Even on a busy Friday morning in the throes of commuter traffic into Downtown Los Angeles, it’s easy to spot Matt Stevanus and his breakfast burrito stand. His parking lot setup is steps from an Expo Line stop, pitched in the shadow of under-construction skyscrapers and Staples Center a block away. Stevanus has a minuscule operation compared to the soaring surroundings, with just a couple of propane flattop griddle and a table for prep/finishing/payment-taking/napkin-holding. But in truth, the name Lowkey Burritos doesn’t really do Stevanus’ business model justice.

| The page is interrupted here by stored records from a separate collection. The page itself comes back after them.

Paper: PMC3457991
Gene lists read by software from the paper's tables and supplementary files (Rummagene). Names were converted to human gene symbols, whatever the organism studied; row order is not kept.

Column: pone.0046176.s009.xls-KEGG-Name
Caption: with indels in miRNA target sites were selected for further analysis. (Table 1 and **Table S4**)  Indels and SNPs from experimentally supported miRNA targets in KEGG pathway.(XLS)  Click here for additional data file
Genes (86): ABL1, AKT1, AKT2, APPL1, AXIN2, BAX, BCL2, BCL2L1, BIRC5, CCND1, CCNE1, CCNE2, CDH1, CDK6, CDKN1A, CDKN1B, CDKN2A, CEBPA, CHUK, CRKL, CTBP1, CTNNB1, CXCL8, DVL2, E2F1, E2F2, E2F3, EGFR, EP300, ERBB2, ETS1, FGF2, FGF20, FGFR3, FOXO1, FZD5, FZD6, GSK3B, HDAC1, HIF1A, IGF1R, IKBKB, IL6, ITGA2, JAK1, JUN, KIT, KRAS, MAPK1, MAPK9, MAX, MDM2, MET, MITF, MSH2, MYC, PDGFB, PDGFRB, PIK3R1, PTEN, PTGS2, RAC1, RAD51, RAF1, RARA, RARB, RB1, RELA, RUNX1, SMAD2, SMAD4, SMO, SPI1, STAT3, STK4, TFG, TGFBR1, TGFBR2, TP53, TPM3, TRAF6, VEGFA, VHL, WNT3A, WNT5A, XIAP

Column: pone.0046176.s007.xls-PAR-CLIP-Name
Caption: each indel disrupted or created at least a 6mer match to a miRNA seed (**Table S2**)  Indels in PAR-CLIP data found to disrupt or create sites for miRNA.(XLS)  Click here for additional data file
Genes (110): ABI2, ABL1, AHR, AMD1, AP2B1, ARHGAP12, ASB3, ATP13A3, ATP6V0B, AXIN2, B2M, BACH1, BCL11A, BDP1, BEX4, BMP6, C1orf21, CAPZA1, CBFB, CDH2, CEP85, CITED2, CNNM3, CTSZ, DERL1, DNAJC27, ECT2, EGR2, ELOVL4, ENGASE, F3, FAT1, FBXW7, FGF2, FKBP1B, FUBP3, FZD5, GPT2, GRAMD1A, H2BC21, HBS1L, IFNAR2, INSIG1, ITPR1, KLF9, LBR, MAP7D1, MEF2D, MIDN, MRGBP, MVP, MYO5A, NCEH1, NEFL, NET1, NHLRC3, NIP7, NIPBL, NRP1, NUP50, PAFAH1B1, PALS1, PIP4P1, PLEKHA1, PLSCR4, PLXNA4, PM20D2, POLDIP2, PPP1R9A, RAB22A, RAC1, RASSF3, RBSN, REEP3, REST, RFXANK, RND3, RPS6KB1, SGPP1, SHOC2, SLC1A5, SLC35A4, SLC4A7, SRSF1, STAT3, SUB1, TAB2, TANC1, TMED4, TMEM45A, TNFRSF21, TTC9C, TXNDC5, UBE2R2, UBE2Z, UBN2, UBR1, UNG, WDR26, WDR36, XIAP, XPO7, ZBTB10, ZBTB38, ZBTB39, ZC3H13, ZFP36L2, ZNF148, ZNF557, ZNF850

Column: pone.0046176.s008.xls-validated_target-Name
Caption: We found indels (Table S2 and **S3**)  Indels in the experimentally supported target sites for miRNA.(XLS)  Click here for additional data file
Genes (114): AFF1, ARCN1, ARHGAP29, ATP2A2, BMPR2, BRCA1, C9orf78, CAMK2G, CAMTA1, CARHSP1, CASP6, CBX7, CCDC25, CCNE2, CCNT2, CD44, CDC14B, CDK6, CDKN1A, CEMIP2, CFL2, CHUK, CKAP4, CYP1B1, DAXX, DDIT4, DHX15, EGFR, ELAVL4, ENDOD1, EP300, ERBB2, ERBB4, ERMP1, ESR1, ETV6, F11R, FAR1, FGFRL1, FNDC3B, FOSB, FOXO1, GLTP, GRIN2A, GSK3B, HGS, HMGA2, HOXA5, HPF1, IGF1R, IGFBP3, INPPL1, IRS1, IRS2, JAK1, KIF23, KIF2A, KLF13, KRAS, LDLR, LPL, LRRFIP1, MAFG, MAPK9, MCL1, MEIS2, MMP13, MTA1, MYH9, MYO10, NAA25, NCOA3, NF1, NFIA, NOTCH1, NUFIP2, ONECUT2, PAFAH1B2, PCGF5, PEX7, PRDM1, QSOX2, RAF1, RB1, RBL2, RBMS1, RDH10, SACM1L, SERBP1, SLC1A4, SLC35F6, SLC38A1, SLC44A1, SLC4A7, SLC7A5, SLC7A6, SMAD4, SMAD5, SOX4, SPARC, SRF, STAT3, STK4, TGFBR1, TGIF2, THBS1, TICAM1, TP53INP1, TP63, TPM1, UBE4A, VDR, WFS1, YES1
Gene lists read by software from the paper's tables and supplementary files (Rummagene). Names were converted to human gene symbols, whatever the organism studied; row order is not kept.

Genes (5): CD33 CD44 HMGB1 HSP90AA1 HSP90AB1
Column: 41420_2024_Article_1822.nxml-Table_4-Target_gene

Paper: PMC10810823
Paper: PMC4463651
Source: Rummagene, which extracts columns of genes from supplementary tables. Genes are given as human symbols even where the study used another organism, and not in the table's order.

Column: ijms-16-10376.pdf-0-Host_gene
Genes (17): ADAM11, AKIRIN2, AQP12A, ENSA, ESRP2, HNRNPH1, IFRD2, LMNTD2, MSTO1, NDOR1, PDIA2, PLXNA1, PRH1, RECQL4, SAMD14, SIGLEC6, TNFRSF18
Paper: PMC11328374
Gene lists read by software from the paper's tables and supplementary files (Rummagene). Names were converted to human gene symbols, whatever the organism studied; row order is not kept.

Column: 12917_2024_Article_4215.nxml-Table_2-Gene_symbol
Genes (23): ATP1A1 SLC17A3 PPIA SLC2A11 SLC20A1 KCNIP4 AQP7 CILP2 NT5DC2 PCDH8 SLC26A6 MRPL57 SDHA ANGPTL4 AQP6 SLC8A1 CLDN4 AVPR2 AQP5 SLC6A6 AQP11 NRTN AMPD2
Paper: PMC9386429
Gene lists read by software from the paper's tables and supplementary files (Rummagene). Names were converted to human gene symbols, whatever the organism studied; row order is not kept.

Column: Table_2.xlsx-uniCox-id
Caption: The names of the repository/repositories and accession number(s) can be found in the article/ **Supplementary Material**  Click here for additional data file
Genes (77): ADCYAP1R1 AGTR1 AKT3 ANGPTL1 AR BACH2 BDNF BID CCR8 CER1 CGB5 CGB7 CHGB CMTM5 CSRP1 DES EPO F2RL1 FABP4 FGF2 FGF8 FGF9 FGFR1 GAL GDF5 GNAI1 GRP HAMP HTR3A IL13 IL23A IL36R ILK KL LCN1 LCN12 LEP LHB LTB4R MAPT MC1R NGF NGFR NOS1 NPR3 NRG2 NRP2 NTF4 OXTR PAK3 PCSK2 PENK PGR PLCG2 PLXNA3 PMCH PTGDS PTGER2 PTGER3 PTH1R S100B S100P SCG2 SEMA3E SHC4 SLC22A17 SLIT2 TACR1 TNFSF12 TPM2 TSLP UCN UMODL1 VEGFD VGF VIP VIPR2

Column: Table_2.xlsx-multiCox-id
Caption: The names of the repository/repositories and accession number(s) can be found in the article/ **Supplementary Material**  Click here for additional data file
Genes (32): AKT3 ANGPTL1 BACH2 CCR8 CER1 CHGB EPO F2RL1 FABP4 FGFR1 GAL GNAI1 GRP HAMP IL23A LCN12 PAK3 PLCG2 PLXNA3 PMCH PTGDS PTGER2 PTGER3 S100P SCG2 SHC4 SLC22A17 TPM2 TSLP UMODL1 VEGFD VGF
Paper: PMC9035655
Source: Rummagene, which extracts columns of genes from supplementary tables. Genes are given as human symbols even where the study used another organism, and not in the table's order.

Column: mmc1.docx-3-Gene
Genes (28): AFF1, ARHGEF10, BCR, BRCA1, BRCA2, CASP8, CDK6, CHEK2, CHIC2, CNTRL, EML4, ERBB2, FANCD2, IGF2BP2, ITGAV, LATS2, MSH6, MSN, NFE2L2, PBRM1, PLCG1, PTPN13, REL, RNF213, SEPTIN9, SMO, TNC, WRN

Column: mmc1.docx-4-Gene_1
Genes (21): BAZ1A, BCORL1, CANT1, CCNB1IP1, CDKN1A, CLTCL1, COL1A1, COL3A1, CTNND2, EZR, FAS, FAT4, FEN1, FIP1L1, HMGA1, LMO1, MAP3K1, NCOA1, NTHL1, POLG, SF3B1

Column: mmc1.docx-4-Gene_2
Genes (20): CDKN1B, CLTCL1, ERBB3, EZR, FANCF, FAT4, GOLGA5, NUTM2B, POLG, PRF1, PRPF40B, PRRX1, RALGDS, SMAD3, SMAD4, SOX21, TFG, TNFRSF17, TRAF7, ZNF521

Column: mmc1.docx-5-Gene; mmc1.docx-7-Gene_symbol
Genes (13): BCORL1, CHIC2, CTNND2, FAS, GOLGA5, HMGA1, IGF2BP2, ITGAV, MSN, PLCG1, PRF1, SMAD4, TFG
Paper: PMC7247160
Gene lists read by software from the paper's tables and supplementary files (Rummagene). Names were converted to human gene symbols, whatever the organism studied; row order is not kept.

Column: ijms-21-03118.nxml--Unnamed_1
Caption: glycosylases belong to several major structural superfamilies and have different, sometimes overlapping, substrate specificities (**Table 1**)  Examples of DNA glycosylases found in humans, Escherichia coli, and other speciesUngTDGSMUG1NTHL1OGG1MUTYHNeiNEIL2NEIL3Tag
Genes (8): MUTYH NEIL2 NEIL3 NTHL1 OGG1 SMUG1 TDG TMED7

For starters, there’s almost always a line of people waiting. It’s usually a queue of construction workers, business men, students, and a variety of folks affiliated with the Clippers organization (the corporate offices are steps away) hanging around in front of the griddles, asking questions and waiting their turn.

On a good day Stevanus will flip, fold, seal, and serve 70 breakfast burritos in just a few hours’ time. He preps the ingredients at home in Torrance, and when the cooler has been emptied of eggs, hash browns, veggies, and cheese, he packs it all up into the back of his Toyota Matrix and disappears back down the freeway. Easy to spot, easy to miss.

Matt Stevanus at work in Downtown

Stevanus has been running Lowkey Burritos as a street-level hustle since last summer, following a couple of stints working in the kitchen at South Bay burrito legend Phanny’s, the Pacific Coast Highway staple that proudly proclaims itself the “home of the breakfast burrito.” This humble stand doesn’t touch the weekend volume of places like Phanny’s or Lucky Boy in Pasadena, but that’s hardly the point.

“I worked a desk job, I tried to be an electrician, but it never worked out because of my limited hours,” says Stevanus. “Even at a young age, I always wanted to run my own show.” Now he gets to do just that, and never has to miss a meeting with the two most important bosses in his life — his two young children. There are loose plans for a full-time cart, maybe seven-day-a-week hours, but for now Stevanus gets to wake up, sell out, and be back by midday to play stay-at-home dad.

Lowkey Burrito’s growth has come naturally, in that true street food word-of-mouth way that seems only possible in Los Angeles. Six months in and Stevanus is up to three weekly stops: Thursdays he cooks near his house in Torrance if he can, or pushes southward to Commodity Coffee in Long Beach. Fridays are at the Downtown parking lot and all his regulars; Saturdays he’s back down south at Lord Windsor Coffee in Long Beach. His catering is picking up too, including a gig last weekend where he cooked close to 200 burritos by himself in a few short hours up in Hollywood.

A hand with a blue glove prepares breakfast burritos from a street stand. Farley Elliott

Some of that growth comes from Instagram, the de facto place for food entrepreneurs these days, but mostly Stevanus sticks to a simple product formula that has served him well. Show up early, cook fast, and offer modifications. Baseline burritos start at $5 and can go as high as $8 with add-ons like bacon, ham, or avocado. Sausage used to be on the menu, but Stevanus says the off-site prep isn’t kind to the links. “Basically,” he explains, “it’s not on the menu if it isn’t something I can eat myself every time I cook.”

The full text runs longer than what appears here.